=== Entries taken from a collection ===
== Segment start ==
Organism: Danio rerio
Source: Alliance of Genome Resources disease annotations
Evidence codes: IEA electronic annotation

Associated genes (1):
- syn1 (synapsin I): implicated via orthology, IEA based on SYN1 (Hsa)

Disease: X-linked epilepsy with variable learning disabilities and behavior disorders
An epilepsy characterized by epilepsy with variable learning disabilities and behavioral disorders in some patients that has material basis in heterozygous or hemizygous mutation in the SYN1 gene on chromosome Xp11.3-p11.2.
Identifier: DOID:0112122
Synonyms: EPILX; EPILX1; X-linked bathing epilepsy; X-linked epilepsy 1 with variable learning disabilities and behavior disorders; X-linked epilepsy-learning disabilities-behavior disorders syndrome; X-linked epilepsy with reflex bathing seizures
Parent terms: is a Epilepsy, X-linked, with or without impaired intellectual development and dysmorphic features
== Segment end ==
=== Directions ===
Working from the entries above, return all lines that contain "disabilities".

=== Expected answer ===
Disease: X-linked epilepsy with variable learning disabilities and behavior disorders
An epilepsy characterized by epilepsy with variable learning disabilities and behavioral disorders in some patients that has material basis in heterozygous or hemizygous mutation in the SYN1 gene on chromosome Xp11.3-p11.2.
Synonyms: EPILX; EPILX1; X-linked bathing epilepsy; X-linked epilepsy 1 with variable learning disabilities and behavior disorders; X-linked epilepsy-learning disabilities-behavior disorders syndrome; X-linked epilepsy with reflex bathing seizures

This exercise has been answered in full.